Desafíos fuertes para la política monetaria
Más allá de la importancia del registro y evaluación del movimiento turístico y el gasto de los uruguayos en estas vacaciones sobre las cuentas nacionales y la propia evaluación de las políticas sectoriales, los datos son importantes para intentar entender un poco más qué es lo que sucede efectivamente con la demanda, desde un enfoque de interés monetario o, mejor dicho, acerca de si la nueva contracción monetaria que está implementando el Banco Central alcanza o no para contener los rebrotes inflacionarios que han aparecido como factor de riesgo con fuerte ponderación en la perspectiva de estabilidad. El BCU es responsable, sobre todas las cosas, de asegurar que la expectativa de inflación que tiene el mercado se ubiquen en el rango del 4,5%-6,5%, la meta oficial para los próximos doce meses. De no ser así, la expectativa de un deterioro o una valorización excesiva de la capacidad adquisitiva de los salarios e ingresos en moneda nacional generaría conductas de especulación y caída de la inversión difíciles de soportar para la fragilidad de la economía.
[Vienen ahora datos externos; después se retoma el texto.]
Mercaptopyruvate <=> L-Cysteine. L-Cysteine + 2-Oxoglutarate <=> Mercaptopyruvate + Glutamate (R00896, EC 2.6.1.1). Catalysed by aspartate aminotransferase: HUB92_04060.
2-Oxoglutarate <=> Succinyl-CoA. 2-Oxoglutarate + CoA + NAD+ <=> Succinyl-CoA + CO2 + NADH + H+ (R08549, EC 1.2.1.105). Catalysed by 2-oxoglutarate dehydrogenase E1 component: HUB92_02870; dihydrolipoyl dehydrogenase: lpdA; 2-oxoglutarate dehydrogenase E2 component (dihydrolipoamide succinyltransferase): odhB.
D-Glutamate <=> D-Glutamine. D-Glutamine + H2O <=> D-Glutamate + Ammonia (R01579, EC 3.5.1.2). Catalysed by phosphoribosylformylglycinamidine synthase subunit PurQ / glutaminase: HUB92_04005.
Itaconate <=> Itaconyl-CoA. ATP + Itaconate + CoA <=> ADP + Orthophosphate + Itaconyl-CoA (R02404, EC 6.2.1.5). Catalysed by succinyl-CoA synthetase alpha subunit: sucD; succinyl-CoA synthetase beta subunit: sucC.
Xanthosine 5'-phosphate <=> Xanthosine. Xanthosine 5'-phosphate + H2O <=> Xanthosine + Orthophosphate (R02719, EC 3.1.3.5). Catalysed by 5'/3'-nucleotidase: surE.
dGTP <=> Deoxyguanosine. dGTP + H2O <=> Deoxyguanosine + Triphosphate (R01856, EC 3.1.5.1). Catalysed by dGTPase: HUB92_01975.
Deoxyguanosine <=> dGMP. dGMP + H2O <=> Deoxyguanosine + Orthophosphate (R01968, EC 3.1.3.5). Catalysed by 5'/3'-nucleotidase: surE.
Dihydrofolate <=> Folate. Dihydrofolate + NAD+ <=> Folate + NADH + H+ (R02235, EC 1.5.1.3). Catalysed by dihydrofolate reductase: HUB92_04995.
Folate <=> Tetrahydrofolate. Tetrahydrofolate + 2 NAD+ <=> Folate + 2 NADH + 2 H+ (R00937, EC 1.5.1.3). Catalysed by dihydrofolate reductase: HUB92_04995.
Tetrahydrofolate <=> 10-Formyltetrahydrofolate. L-Methionyl-tRNA + 10-Formyltetrahydrofolate <=> Tetrahydrofolate + N-Formylmethionyl-tRNA (R03940, EC 2.1.2.9). Catalysed by methionyl-tRNA formyltransferase: HUB92_05115.
Tetrahydrofolate <=> 5,10-Methenyltetrahydrofolate. 5'-Phosphoribosylglycinamide + 5,10-Methenyltetrahydrofolate + H2O <=> 5'-Phosphoribosyl-N-formylglycinamide + Tetrahydrofolate (R04326, EC 2.1.2.2). Catalysed by phosphoribosylglycinamide formyltransferase 1: HUB92_05615.
Folate <=> Tetrahydrofolate. Tetrahydrofolate + 2 NADP+ <=> Folate + 2 NADPH + 2 H+ (R00940, EC 1.5.1.3). Catalysed by dihydrofolate reductase: HUB92_04995.
Dihydrofolate <=> Folate. Dihydrofolate + NADP+ <=> Folate + NADPH + H+ (R02236, EC 1.5.1.3). Catalysed by dihydrofolate reductase: HUB92_04995.
dADP <=> dAMP. ATP + dAMP <=> ADP + dADP (R01547, EC 2.7.4.3). Catalysed by adenylate kinase: HUB92_01745.
dAMP <=> Deoxyadenosine. dAMP + H2O <=> Deoxyadenosine + Orthophosphate (R02088, EC 3.1.3.5). Catalysed by 5'/3'-nucleotidase: surE.
Dimethylallyl diphosphate <=> tRNA containing 6-isopentenyladenosine. Dimethylallyl diphosphate + tRNA adenine <=> Diphosphate + tRNA containing 6-isopentenyladenosine (R01122, EC 2.5.1.75). Catalysed by tRNA dimethylallyltransferase: miaA (HUB92_05330).
D-Fructose 1-phosphate <=> Glycerone phosphate. D-Fructose 1-phosphate <=> Glycerone phosphate + D-Glyceraldehyde (R02568, EC 4.1.2.13). Catalysed by fructose-bisphosphate aldolase, class I: HUB92_03230.
CTP <=> CMP. CTP + H2O <=> CMP + Diphosphate (R00515, EC 3.6.1.-). Catalysed by nucleoside triphosphate pyrophosphatase: maf (HUB92_00290).
CMP <=> Cytidine. CMP + H2O <=> Cytidine + Orthophosphate (R00511, EC 3.1.3.5). Catalysed by 5'/3'-nucleotidase: surE.
dCTP <=> dUTP. dCTP + H2O <=> dUTP + Ammonia (R02325, EC 3.5.4.13). Catalysed by dCTP deaminase: HUB92_00535.
dUDP <=> dUMP. ATP + dUMP <=> ADP + dUDP (R02098, EC 2.7.4.9). Catalysed by dTMP kinase: HUB92_03160.
L-Serine <=> 5,10-Methylenetetrahydromethanopterin. L-Serine + 5,6,7,8-Tetrahydromethanopterin <=> 5,10-Methylenetetrahydromethanopterin + Glycine + H2O (R09099, EC 2.1.2.1). Catalysed by glycine hydroxymethyltransferase: HUB92_04100.
Uroporphyrinogen I <=> Coproporphyrinogen I. Uroporphyrinogen I <=> Coproporphyrinogen I + 4 CO2 (R04972, EC 4.1.1.37). Catalysed by uroporphyrinogen decarboxylase: HUB92_04055.
Heme <=> Heme O. Heme + H2O + trans,trans-Farnesyl diphosphate <=> Heme O + Diphosphate (R07411, EC 2.5.1.141). Catalysed by heme o synthase: HUB92_01220.
Heme O <=> Heme A. Heme O + H2O + 2 Acceptor <=> Heme A + 2 Reduced acceptor (R07412, EC 1.17.99.9). Catalysed by heme a synthase: HUB92_00800.
UMP <=> UTP. UTP + H2O <=> UMP + Diphosphate (R00662, EC 3.6.1.-). Catalysed by nucleoside triphosphate pyrophosphatase: maf.
UMP <=> Uridine. UMP + H2O <=> Uridine + Orthophosphate (R00963, EC 3.1.3.5). Catalysed by 5'/3'-nucleotidase: surE.
Thiamin diphosphate <=> Thiamin triphosphate. Thiamin diphosphate + ADP <=> Thiamin triphosphate + AMP (R11319, EC 2.7.4.3). Catalysed by adenylate kinase: HUB92_01745.
Inositol 1-phosphate <=> myo-Inositol. Inositol 1-phosphate + H2O <=> myo-Inositol + Orthophosphate (R01185, EC 3.1.3.25). Catalysed by myo-inositol-1(or 4)-monophosphatase: HUB92_03035.
2-Polyprenyl-6-methoxyphenol <=> 2-Polyprenyl-6-methoxy-1,4-benzoquinone. 2-Polyprenyl-6-methoxyphenol + Oxygen <=> 2-Polyprenyl-6-methoxy-1,4-benzoquinone + H2O (R08773, EC 1.14.13.-). Catalysed by 2-octaprenyl-6-methoxyphenol hydroxylase: ubiH.
2-Polyprenyl-6-methoxy-1,4-benzoquinone <=> 2-Polyprenyl-3-methyl-6-methoxy-1,4-benzoquinone. 2-Polyprenyl-6-methoxy-1,4-benzoquinone + S-Adenosyl-L-methionine <=> 2-Polyprenyl-3-methyl-6-methoxy-1,4-benzoquinone + S-Adenosyl-L-homocysteine (R08774). Catalysed by demethylmenaquinone methyltransferase / 2-methoxy-6-polyprenyl-1,4-benzoquinol methylase: ubiE.
2-Polyprenyl-3-methyl-6-methoxy-1,4-benzoquinone <=> 2-Polyprenyl-3-methyl-5-hydroxy-6-methoxy-1,4-benzoquinone. 2-Polyprenyl-3-methyl-6-methoxy-1,4-benzoquinone + Reduced acceptor + Oxygen <=> 2-Polyprenyl-3-methyl-5-hydroxy-6-methoxy-1,4-benzoquinone + Acceptor + H2O (R08775, EC 1.14.13.-). Catalysed by 3-demethoxyubiquinol 3-hydroxylase: HUB92_04415.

En esa línea de responsabilidades, el BCU está enlenteciendo marcadamente la expansión de la cantidad de pesos que dispone el público. Eso es lo que se puede observar en la gráfica adjunta, pese a que ni el mercado ni el propio BCU tengan disponibilidad inmediata de la información sobre la cantidad de pesos que efectivamente están en el mercado en estos días.
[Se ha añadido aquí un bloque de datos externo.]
* Pyruvate <=> Phosphoenolpyruvate. ATP + Pyruvate <=> ADP + Phosphoenolpyruvate (R00200, EC 2.7.1.40). Catalysed by pyruvate kinase: pyk (H7F35_10540).
* Pyruvate <=> Acetyl-CoA. Pyruvate + CoA + NAD+ <=> Acetyl-CoA + CO2 + NADH + H+ (R00209, EC 1.2.1.104). Catalysed by pyruvate dehydrogenase E1 component: mdeB (H7F35_10770), aceE (H7F35_26660); dihydrolipoyl dehydrogenase: lpdA; pyruvate dehydrogenase E2 component (dihydrolipoyllysine-residue acetyltransferase): aceF (H7F35_26665).
* Pyruvate <=> Acetyl-CoA. 2 Reduced ferredoxin + Acetyl-CoA + CO2 + 2 H+ <=> 2 Oxidized ferredoxin + Pyruvate + CoA (R01196, EC 1.2.7.11). Catalysed by 2-oxoglutarate/2-oxoacid ferredoxin oxidoreductase subunit alpha: H7F35_06220; 2-oxoglutarate/2-oxoacid ferredoxin oxidoreductase subunit beta: H7F35_06215.
* Oxaloacetate <=> Phosphoenolpyruvate. GTP + Oxaloacetate <=> GDP + Phosphoenolpyruvate + CO2 (R00431, EC 4.1.1.32). Catalysed by phosphoenolpyruvate carboxykinase (GTP): H7F35_12880.
* Oxaloacetate <=> Phosphoenolpyruvate. ITP + Oxaloacetate <=> IDP + Phosphoenolpyruvate + CO2 (R00726, EC 4.1.1.32). Catalysed by phosphoenolpyruvate carboxykinase (GTP): H7F35_12880.
* Dopamine <=> 3,4-Dihydroxyphenylacetaldehyde. Dopamine + H2O + Oxygen <=> 3,4-Dihydroxyphenylacetaldehyde + Ammonia + Hydrogen peroxide (R04300, EC 1.4.3.4). Catalysed by monoamine oxidase: H7F35_33010.
* L-Tyrosine <=> 3-(4-Hydroxyphenyl)pyruvate. L-Tyrosine + 2-Oxoglutarate <=> 3-(4-Hydroxyphenyl)pyruvate + L-Glutamate (R00734, EC 2.6.1.1, 2.6.1.57, 2.6.1.9). Catalysed by aspartate aminotransferase: H7F35_13720, H7F35_14270, H7F35_22435, H7F35_28605; histidinol-phosphate aminotransferase: H7F35_12985, H7F35_14850, H7F35_18395, H7F35_20500, H7F35_32930; aromatic-amino-acid transaminase: H7F35_26550.
* Dimethylallyl diphosphate <=> tRNA containing 6-isopentenyladenosine. Dimethylallyl diphosphate + tRNA adenine <=> Diphosphate + tRNA containing 6-isopentenyladenosine (R01122, EC 2.5.1.75). Catalysed by tRNA dimethylallyltransferase: miaA (H7F35_34435).
* Dimethylallyl diphosphate <=> 1-Hydroxy-2-methyl-2-butenyl 4-diphosphate. Dimethylallyl diphosphate + 2 Oxidized ferredoxin + H2O <=> 1-Hydroxy-2-methyl-2-butenyl 4-diphosphate + 2 Reduced ferredoxin + 2 H+ (R08210, EC 1.17.7.4). Catalysed by 4-hydroxy-3-methylbut-2-en-1-yl diphosphate reductase: ispH.
* Menaquinone <=> Menaquinol. Menaquinone + H+ + NADH <=> Menaquinol + NAD+ (R02964, EC 1.6.5.2). Catalysed by NAD(P)H dehydrogenase (quinone): H7F35_08330, H7F35_10715, H7F35_26340; NAD(P)H dehydrogenase (quinone): H7F35_33685.
* Phylloquinol <=> Phylloquinone. Phylloquinone + NADH + H+ <=> Phylloquinol + NAD+ (R03816, EC 1.6.5.2). Catalysed by NAD(P)H dehydrogenase (quinone): H7F35_08330, H7F35_10715, H7F35_26340; NAD(P)H dehydrogenase (quinone): H7F35_33685.
* L-Valine <=> 3-Methyl-2-oxobutanoic acid. L-Valine + Pyruvate <=> 3-Methyl-2-oxobutanoic acid + L-Alanine (R01215, EC 2.6.1.66). Catalysed by alanine-synthesizing transaminase: H7F35_23500.
* 2-Oxoglutarate <=> Succinyl-CoA. 2 Reduced ferredoxin + Succinyl-CoA + CO2 + 2 H+ <=> 2 Oxidized ferredoxin + 2-Oxoglutarate + CoA (R01197, EC 1.2.7.11, 1.2.7.3). Catalysed by 2-oxoglutarate/2-oxoacid ferredoxin oxidoreductase subunit alpha: H7F35_06220; 2-oxoglutarate/2-oxoacid ferredoxin oxidoreductase subunit beta: H7F35_06215.
* 2-Oxoglutarate <=> Succinyl-CoA. 2-Oxoglutarate + CoA + NAD+ <=> Succinyl-CoA + CO2 + NADH + H+ (R08549, EC 1.2.1.105). Catalysed by 2-oxoglutarate dehydrogenase E1 component: H7F35_26715; dihydrolipoyl dehydrogenase: lpdA; 2-oxoglutarate dehydrogenase E2 component (dihydrolipoamide succinyltransferase): odhB (H7F35_26720).
* L-Glutamate <=> 2-Oxoglutarate. 2 L-Glutamate + NADP+ <=> L-Glutamine + 2-Oxoglutarate + NADPH + H+ (R00114, EC 1.4.1.13). Catalysed by glutamate synthase (NADPH) large chain: H7F35_18315; glutamate synthase (NADPH) small chain: H7F35_18320.
* L-Glutamate <=> L-Glutamyl 5-phosphate. ATP + L-Glutamate <=> ADP + L-Glutamyl 5-phosphate (R00239, EC 2.7.2.11). Catalysed by glutamate 5-kinase: H7F35_05055.
* L-Glutamate <=> N-Acetyl-L-glutamate. Acetyl-CoA + L-Glutamate <=> CoA + N-Acetyl-L-glutamate (R00259, EC 2.3.1.1). Catalysed by glutamate N-acetyltransferase / amino-acid N-acetyltransferase: argJ (H7F35_05145); amino-acid N-acetyltransferase: argA (H7F35_31730).
* N-Acetyl-L-glutamate <=> N-Acetyl-L-glutamate 5-phosphate. ATP + N-Acetyl-L-glutamate <=> ADP + N-Acetyl-L-glutamate 5-phosphate (R02649, EC 2.7.2.8). Catalysed by acetylglutamate kinase: argB (H7F35_16040).
* 3-Phospho-D-glycerate <=> 3-Phospho-D-glyceroyl phosphate. ATP + 3-Phospho-D-glycerate <=> ADP + 3-Phospho-D-glyceroyl phosphate (R01512, EC 2.7.2.3). Catalysed by phosphoglycerate kinase: H7F35_10545.
* 3-Phospho-D-glycerate <=> 3-Phosphonooxypyruvate. 3-Phospho-D-glycerate + NAD+ <=> 3-Phosphonooxypyruvate + NADH + H+ (R01513, EC 1.1.1.95). Catalysed by D-3-phosphoglycerate dehydrogenase / 2-oxoglutarate reductase: serA (H7F35_04940), H7F35_08115, H7F35_29850, H7F35_32410.
* L-Serine <=> Pyruvate. L-Serine <=> Pyruvate + Ammonia (R00220, EC 4.3.1.19). Catalysed by threonine dehydratase: H7F35_04315, H7F35_12890, H7F35_15755, ilvA (H7F35_17895).
* L-Serine <=> O-Phospho-L-serine. O-Phospho-L-serine + H2O <=> L-Serine + Orthophosphate (R00582, EC 3.1.3.3). Catalysed by phosphoserine phosphatase: serB (H7F35_10375), serB (H7F35_32810).
* O-Phospho-L-serine <=> 3-Phosphonooxypyruvate. O-Phospho-L-serine + 2-Oxoglutarate <=> 3-Phosphonooxypyruvate + L-Glutamate (R04173, EC 2.6.1.52). Catalysed by phosphoserine aminotransferase: serC (H7F35_21285).
* L-Homocysteine <=> L-Methionine. 5-Methyltetrahydrofolate + L-Homocysteine <=> Tetrahydrofolate + L-Methionine (R00946, EC 2.1.1.13). Catalysed by 5-methyltetrahydrofolate--homocysteine methyltransferase: H7F35_12990, metH (H7F35_13020).
* 2-(2'-Methylthio)ethylmalic acid <=> 3-(2'-Methylthio)ethylmalic acid (R08620, EC 4.2.1.170). Catalysed by 3-isopropylmalate/(R)-2-methylmalate dehydratase large subunit: leuC.
* 2-Oxo-5-methylthiopentanoic acid <=> Homomethionine. 2-Oxo-5-methylthiopentanoic acid + L-Amino acid <=> Homomethionine + 2-Oxo acid (R08622, EC 2.6.1.-). Catalysed by branched-chain amino acid aminotransferase: H7F35_13375.
* L-Homocysteine <=> L-Methionine. 5-Methyltetrahydropteroyltri-L-glutamate + L-Homocysteine <=> Tetrahydropteroyltri-L-glutamate + L-Methionine (R04405, EC 2.1.1.14). Catalysed by 5-methyltetrahydropteroyltriglutamate--homocysteine methyltransferase: metE (H7F35_25110).
* D-Glycerate <=> 2-Phospho-D-glycerate. D-Glycerate + ATP <=> 2-Phospho-D-glycerate + ADP (R08572, EC 2.7.1.165). Catalysed by glycerate 2-kinase: H7F35_02930.
* 2-Phospho-D-glycerate <=> Phosphoenolpyruvate. 2-Phospho-D-glycerate <=> Phosphoenolpyruvate + H2O (R00658, EC 4.2.1.11). Catalysed by enolase 1/2/3: eno (H7F35_23775).
* 2-Phospho-D-glycerate <=> 3-Phospho-D-glycerate (R01518, EC 5.4.2.11). Catalysed by 2,3-bisphosphoglycerate-dependent phosphoglycerate mutase: gpmA (H7F35_04770); 2,3-bisphosphoglycerate-dependent phosphoglycerate mutase: H7F35_06375, H7F35_17135.
* Ammonia <=> L-Glutamine. L-Glutamine + H2O <=> L-Glutamate + Ammonia (R00256, EC 3.5.1.2, 3.5.1.38, 6.3.5.5). Catalysed by glutaminase: H7F35_12725; carbamoyl-phosphate synthase large subunit: carB; carbamoyl-phosphate synthase small subunit: carA; glutamin-(asparagin-)ase: H7F35_08245.
* L-Proline <=> (S)-1-Pyrroline-5-carboxylate. L-Proline + NAD+ <=> (S)-1-Pyrroline-5-carboxylate + NADH + H+ (R01248, EC 1.5.1.2). Catalysed by pyrroline-5-carboxylate reductase: H7F35_10280.
* L-Proline <=> (S)-1-Pyrroline-5-carboxylate. L-Proline + NADP+ <=> (S)-1-Pyrroline-5-carboxylate + NADPH + H+ (R01251, EC 1.5.1.2). Catalysed by pyrroline-5-carboxylate reductase: H7F35_10280.
* L-Proline <=> (S)-1-Pyrroline-5-carboxylate. L-Proline + Quinone <=> (S)-1-Pyrroline-5-carboxylate + Hydroquinone (R01253, EC 1.5.5.2). Catalysed by RHH-type transcriptional regulator, proline utilization regulon repressor / proline dehydrogenase / delta 1-pyrroline-5-carboxylate dehydrogenase: putA (H7F35_17480).
* Links D-Glyceraldehyde and D-Glycerate. D-Glyceraldehyde + NAD+ + H2O <=> D-Glycerate + NADH + H+ (R01752, EC 1.2.1.3). Catalysed by aldehyde dehydrogenase (NAD+): H7F35_03075, H7F35_06985, H7F35_21830, H7F35_27510.
* Phosphatidylserine <=> Phosphatidylethanolamine. Phosphatidylserine <=> Phosphatidylethanolamine + CO2 (R02055, EC 4.1.1.65). Catalysed by phosphatidylserine decarboxylase: psd (H7F35_22610).
* Phosphatidylcholine <=> 1,2-Diacyl-sn-glycerol. Phosphatidylcholine + H2O <=> 1,2-Diacyl-sn-glycerol + Choline phosphate (R01312, EC 3.1.4.3). Catalysed by phospholipase C: H7F35_17825, H7F35_25190.
* Phosphatidylethanolamine <=> 1,2-Diacyl-sn-glycerol. Phosphatidylethanolamine + H2O <=> 1,2-Diacyl-sn-glycerol + Ethanolamine phosphate (R02052, EC 3.1.4.3). Catalysed by phospholipase C: H7F35_17825, H7F35_25190.
* ADP <=> ATP. ATP + NDP <=> ADP + Nucleoside triphosphate (R00331, EC 2.7.4.6). Catalysed by nucleoside-diphosphate kinase: ndk (H7F35_26780).
* L-Glutamate 5-semialdehyde <=> L-Glutamyl 5-phosphate. L-Glutamate 5-semialdehyde + Orthophosphate + NADP+ <=> L-Glutamyl 5-phosphate + NADPH + H+ (R03313, EC 1.2.1.41). Catalysed by glutamate-5-semialdehyde dehydrogenase: H7F35_14725.
* N-Acetyl-L-glutamate 5-semialdehyde <=> N-Acetyl-L-glutamate 5-phosphate. N-Acetyl-L-glutamate 5-semialdehyde + Orthophosphate + NADP+ <=> N-Acetyl-L-glutamate 5-phosphate + NADPH + H+ (R03443, EC 1.2.1.38). Catalysed by N-acetyl-gamma-glutamyl-phosphate reductase: argC (H7F35_11010), argC (H7F35_26090).
* S-Adenosylmethioninamine + Putrescine <=> Spermidine. S-Adenosylmethioninamine + Putrescine <=> 5'-Methylthioadenosine + Spermidine (R01920, EC 2.5.1.16). Catalysed by spermidine synthase: H7F35_11600.
* L-Ornithine <=> L-Proline. L-Ornithine <=> L-Proline + Ammonia (R00671, EC 4.3.1.12). Catalysed by ornithine cyclodeaminase: H7F35_07945.
* sn-Glycerol 3-phosphate <=> Glycerone phosphate. sn-Glycerol 3-phosphate + NAD+ <=> Glycerone phosphate + NADH + H+ (R00842, EC 1.1.1.94). Catalysed by glycerol-3-phosphate dehydrogenase (NAD(P)+): H7F35_04750.
* sn-Glycerol 3-phosphate <=> Glycerone phosphate. sn-Glycerol 3-phosphate + NADP+ <=> Glycerone phosphate + NADPH + H+ (R00844, EC 1.1.1.94). Catalysed by glycerol-3-phosphate dehydrogenase (NAD(P)+): H7F35_04750.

Naturalmente el BCU puede incidir tan sólo sobre los medios de pago en pesos. Empero, es presumible que la ampliación de la demanda de pesos esté excediendo la oferta actual de esta moneda «permitida» por el BCU. Las incertidumbres ahora no reparan sólo en la eventual desvalorización del peso sino que suponen la continuidad en la desvalorización, mayor, del dólar. Lo cual induciría a una propensión a gastar más dólares que pesos con el consecuente impacto sobre la demanda de estos últimos. Esto plantea varios problemas para los equilibrios internos y todo se concentra en la capacidad del regulador para entender qué es lo que está sucediendo realmente con la demanda de pesos vinculadas al gasto interno que tienen, fundamentalmente, las familias.
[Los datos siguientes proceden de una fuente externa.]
5. 2'-Deoxyguanosine 5'-monophosphate phosphohydrolase, EC 3.1.3.2, 3.1.3.31, 3.1.3.5, 3.1.3.6, 3.6.1.11
   H2O + dGMP(2-) <=> 2'-deoxyguanosine + phosphate  (intracellular)
   Genes: BMA1357

6. dGTP triphosphohydrolase, EC 3.1.5.1
   H2O + dGTP(3-) <=> H(+) + triphosphate(4-) + 2'-deoxyguanosine  (intracellular)
   Genes: BMA2745

7. ATP:deoxyguanosine 5'-phosphotransferase, EC 2.7.1.113, 2.7.1.74
   H(+) + dGMP(2-) + ADP <=> ATP + 2'-deoxyguanosine  (intracellular)
   Genes: BMA1357

8. 2'-Deoxyguanosine 5'-triphosphate diphosphohydrolase, EC 3.5.4.25, 3.6.1.-, 3.6.1.19, 3.6.1.23, 3.6.1.55, 3.6.1.56
   H2O + dGTP(3-) <=> H(+) + diphosphate(3-) + dGMP(2-)  (intracellular)
   Genes: BMA2099

9. 5-phosphoribosylamine:diphosphate phospho-alpha-D-ribosyltransferase (glutamate-amidating), EC 2.4.2.14
   H2O + L-glutamine zwitterion + 5-phosphoribosyl diphosphate <=> diphosphate(3-) + 5-phosphonato-D-ribosylaminium(1-) + L-glutamate  (intracellular)
   Genes: BMAA1714

10. Xanthosine-5'-phosphate:L-glutamine amido-ligase (AMP-forming), EC 6.3.4.1, 6.3.5.2
   H2O + 5'-xanthylate(2-) + ATP + L-glutamine zwitterion <=> 2 H(+) + diphosphate(3-) + GMP(3-) + AMP + L-glutamate  (intracellular)
   Genes: BMA1522 or BMA2919

11. 5'-Phosphoribosylformylglycinamide:L-glutamine amido-ligase (ADP-forming), EC 6.3.5.3
   H2O + ATP + L-glutamine zwitterion + N(2)-formyl-N(1)-(5-phospho-D-ribosyl)glycinamide(2-) <=> H(+) + 2-(Formamido)-N1-(5-prime-phosphoribosyl)acetamidine + ADP + L-glutamate + phosphate  (intracellular)
   Genes: BMA1446

12. 2-(Formamido)-N1-(5-phosphoribosyl)acetamidine cyclo-ligase (ADP-forming), EC 6.3.3.1
   H(+) + ATP + 2-(Formamido)-N1-(5-prime-phosphoribosyl)acetamidine <=> H(+) + 5-amino-1-(5-phosphonato-D-ribosyl)imidazol-3-ium + ADP + phosphate  (intracellular)
   Genes: BMA2317

13. 5-amino-1-(5-phospho-D-ribosyl)imidazole:carbon-dioxide ligase (ADP-forming), EC 6.3.4.18
   2 H(+) + 5-carboxylatoamino-1-(5-O-phosphonato-D-ribosyl)imidazole(3-) + ADP + phosphate <=> ATP + 5-amino-1-(5-phosphonato-D-ribosyl)imidazol-3-ium + bicarbonate  (intracellular)
   Genes: BMA0302

14. Xanthosine-5'-phosphate:ammonia ligase (AMP-forming), EC 6.3.4.1, 6.3.5.2
   2 H(+) + diphosphate(3-) + GMP(3-) + AMP <=> NH4(+) + 5'-xanthylate(2-) + ATP  (intracellular)
   Genes: BMA1522 or BMA2919

15. Deoxyadenosine aminohydrolase, EC 3.5.4.17, 3.5.4.4
   H(+) + H2O + 2'-deoxyadenosine <=> NH4(+) + 2'-deoxyinosine  (intracellular)
   Genes: BMA0461

16. Adenosine aminohydrolase, EC 3.5.4.4
   H(+) + H2O + adenosine <=> NH4(+) + inosine  (intracellular)
   Genes: BMA0461

17. Inosine 5'-monophosphate phosphohydrolase, EC 3.1.3.1, 3.1.3.31, 3.1.3.5
   inosine + phosphate <=> IMP(2-) + H2O  (intracellular)
   Genes: BMA1357

18. IMP:L-aspartate ligase (GDP-forming), EC 6.3.4.4
   H(+) + IMP(2-) + L-aspartate(1-) + GTP <=> 2 H(+) + GDP(2-) + N(6)-(1,2-dicarboxylatoethyl)-AMP(4-) + phosphate  (intracellular)
   Genes: BMA1333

Explicación de la Gráfica:
La evolución de la cantidad de dinero real (en pesos) que tiene el público en este momento puede inferirse de la contracción de los medios de pago que indirectamente muestra la figura. El M1 es el indicador que a partir de diciembre pasado utiliza el Banco Central para «seguir» la cantidad de medios de pago reales con los que cuenta el país. El M1 es la cantidad total de pesos emitidos y que no están retenidos por una u otra razón en el BCU ni en los bancos. Al término de mayo último dato disponible- el M1 había caído un 7% en relación a su nivel de abril y es presumible que esta contracción se haya mantenido o aún incrementado en junio y esta primera quincena de julio.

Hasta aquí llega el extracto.